Para o especialista, repor e completar a carga horária de 200 dias de aulas presenciais é medida "imprescindível" para mitigar os prejuízos na aprendizagem.

"Tendo a escola como única aliada pra passar no Enem, o estudante da rede pública precisa estar lá pelo tempo suficiente para se preparar. E esse tempo não é menos do que maio do próximo ano. Para as instituições de ensino, isso atrapalha o cronograma, mas gradativamente se corrigiria o calendário, para que houvesse menos desigualdade nessa competição", conclui.

Em nota, a Secretaria da Educação do Ceará (Seduc) informa que, "dos 98 mil matriculados no 3º ano do ensino médio, 99% estão inscritos no Enem". Durante o período de distanciamento social imposto pela Covid-19, "cada unidade de ensino construiu um Plano de Atividades Domiciliares, para que os estudantes cumpram a carga horária do trabalho escolar em casa. Assim, configuram como dia letivo e englobam toda a rede", afirma a Pasta.

Programas de estudos antes ofertados presencialmente também foram adaptados ao contexto atual, como o "Enem Não Tira Férias", voltado a candidatos inscritos. "Em 2020, acontece até 31 de julho, e a programação será realizada de forma virtual, com aulões online em formato de lives e webinars, contemplando as quatro áreas de conhecimento abordadas no Exame e a prática da escrita de redação entre os alunos", finaliza a Secretaria de Educação.

“Evasão deve ser fator mais preocupante no dia da prova”, diz chefe do escritório do Unicef em Fortaleza 

A saúde mental e o preparo para a redação são alguns dos pontos críticos para os alunos que passarão pelas provas do próximo Enem, conforme avalia Rui Aguiar, chefe do escritório do Fundo das Nações Unidas para a Infância (Unicef, na sigla em inglês) em Fortaleza. Confira a mini-entrevista: 

Na sua análise, a decisão pelas novas datas do Enem foi acertada? É tempo suficiente de preparação para os estudantes? 

O adiamento era necessário e não podemos descartar um novo ajuste de data face à situação de crise sanitária vivida pelo país.

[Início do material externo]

Pentose phosphate pathway in Thalassovita litoralis

Class: Carbohydrate degradation. Proteins placed by automatic annotation (unreviewed entries).

Sub-pathway: D-ribose 5-phosphate from D-ribulose 5-phosphate (non-oxidative stage)
Step 1 of 1: ribose-5-phosphate isomerase (EC 5.3.1.6). Genes: rpiA (SAMN06265173_10356, A0A521BGU4)
  aldehydo-D-ribose 5-phosphate = D-ribulose 5-phosphate [RHEA:14657]

Sub-pathway: D-glyceraldehyde 3-phosphate and beta-D-fructose 6-phosphate from D-ribose 5-phosphate and D-xylulose 5-phosphate (non-oxidative stage)
Step 2 of 3: transaldolase (EC 2.2.1.2). Genes: tal (SAMN06265173_12128, A0A521EXW3)
  D-sedoheptulose 7-phosphate + D-glyceraldehyde 3-phosphate = D-erythrose 4-phosphate + beta-D-fructose 6-phosphate [RHEA:17053]

Sub-pathway: D-ribulose 5-phosphate from D-glucose 6-phosphate (oxidative stage)
Step 1 of 3: glucose-6-phosphate dehydrogenase (NADP(+)) (EC 1.1.1.49); glucose-6-phosphate dehydrogenase [NAD(P)(+)] (EC 1.1.1.363). Genes: zwf (SAMN06265173_102280, A0A521BBX7)
  D-glucose 6-phosphate + NADP(+) = 6-phospho-D-glucono-1,5-lactone + NADPH + H(+) [RHEA:15841]
Step 2 of 3: 6-phosphogluconolactonase (EC 3.1.1.31). Genes: pgl (SAMN06265173_102281, A0A521BBX1)
  6-phospho-D-glucono-1,5-lactone + H2O = 6-phospho-D-gluconate + H(+) [RHEA:12556]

Esta decisão precisa ser complementada com medidas emergenciais para garantir que alunos da rede pública tenham acesso a programas de acompanhamento pedagógico e a pacotes de dados de internet para terem as condições mínimas de participação em um processo extremamente competitivo e cujas desigualdades nas condições de preparação são decisivas no resultado do exame.  

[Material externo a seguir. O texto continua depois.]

Organism: Pseudothermotoga thermarum DSM 5069. Proteins placed by automatic annotation (unreviewed entries).

Sub-pathway: D-ribulose 5-phosphate from D-glucose 6-phosphate (oxidative stage)
Step 3 of 3: phosphogluconate dehydrogenase (NADP(+)-dependent, decarboxylating) (EC 1.1.1.44). Genes: Theth_1114 (F7YTH7)
  6-phospho-D-gluconate + NADP(+) = D-ribulose 5-phosphate + CO2 + NADPH [RHEA:10116]

Pathway: pentose phosphate pathway (carbohydrate degradation) in Pseudothermotoga thermarum DSM 5069.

Quais os maiores prejuízos da pandemia aos alunos e como devem repercutir nas provas? 

O maior prejuízo está no déficit de aprendizagem de estudantes da escola pública que estão sem acesso a aulas remotas ou a programas compensatórios criados pelas redes públicas para garantir a preparação para o exame. Um fator determinante para isso é, por exemplo, a inexistência de computador em casa, telefone celular e internet, imprescindíveis para o acompanhamento remoto ou mesmo para o prosseguimento de estudos individuais, como é o caso de milhares de jovens que já concluíram o ensino médio e estão estudando em casa por conta própria.  

Como as escolas, sobretudo públicas, devem se preparar para dar suporte a eles? O que deve ser mais trabalhado a fim de mitigar essas perdas? 

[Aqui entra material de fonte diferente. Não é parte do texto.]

Pentose phosphate pathway in Qipengyuania pelagi

Class: Carbohydrate degradation. Proteins placed by automatic annotation (unreviewed entries).

Sub-pathway: D-glyceraldehyde 3-phosphate and beta-D-fructose 6-phosphate from D-ribose 5-phosphate and D-xylulose 5-phosphate (non-oxidative stage)
Step 2 of 3: transaldolase (EC 2.2.1.2). Genes: fsa (GRI47_02435, A0A844Y447)
  D-sedoheptulose 7-phosphate + D-glyceraldehyde 3-phosphate = D-erythrose 4-phosphate + beta-D-fructose 6-phosphate [RHEA:17053]

Sub-pathway: D-ribulose 5-phosphate from D-glucose 6-phosphate (oxidative stage)
Step 1 of 3: glucose-6-phosphate dehydrogenase (NADP(+)) (EC 1.1.1.49); glucose-6-phosphate dehydrogenase [NAD(P)(+)] (EC 1.1.1.363). Genes: zwf (GRI47_09145, A0A844Y9Q1)
  D-glucose 6-phosphate + NADP(+) = 6-phospho-D-glucono-1,5-lactone + NADPH + H(+) [RHEA:15841]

Um dos pontos críticos da preparação é a redação, que exige um esforço adicional das escolas no terceiro ano. Uma boa prática seria a de se estabelecer um programa pedagógico de apoio remoto à produção de redações pelos alunos da rede pública, com suporte e revisão dos professores da área. Outro aspecto importante está relacionado com a saúde mental, pois a situação de ansiedade típica do Enem está sendo bastante agravada pela pandemia. Um terceiro aspecto diz respeito ao acesso a materiais didáticos e complementares, muitos deles existentes em bibliotecas públicas ou escolares que estão fechadas e poderiam criar mecanismos de empréstimo a estudantes do terceiro ano do ensino médio, por exemplo.  

O nível desta edição do Enem deve ser mais baixo, na sua visão? 

O Enem é construído sobre a Teoria da Resposta ao Item, que é um algoritmo bastante complexo, mas que pode ser programado e adequado aos objetivos do exame. O fator mais preocupante deverá ser mesmo a evasão no dia da prova.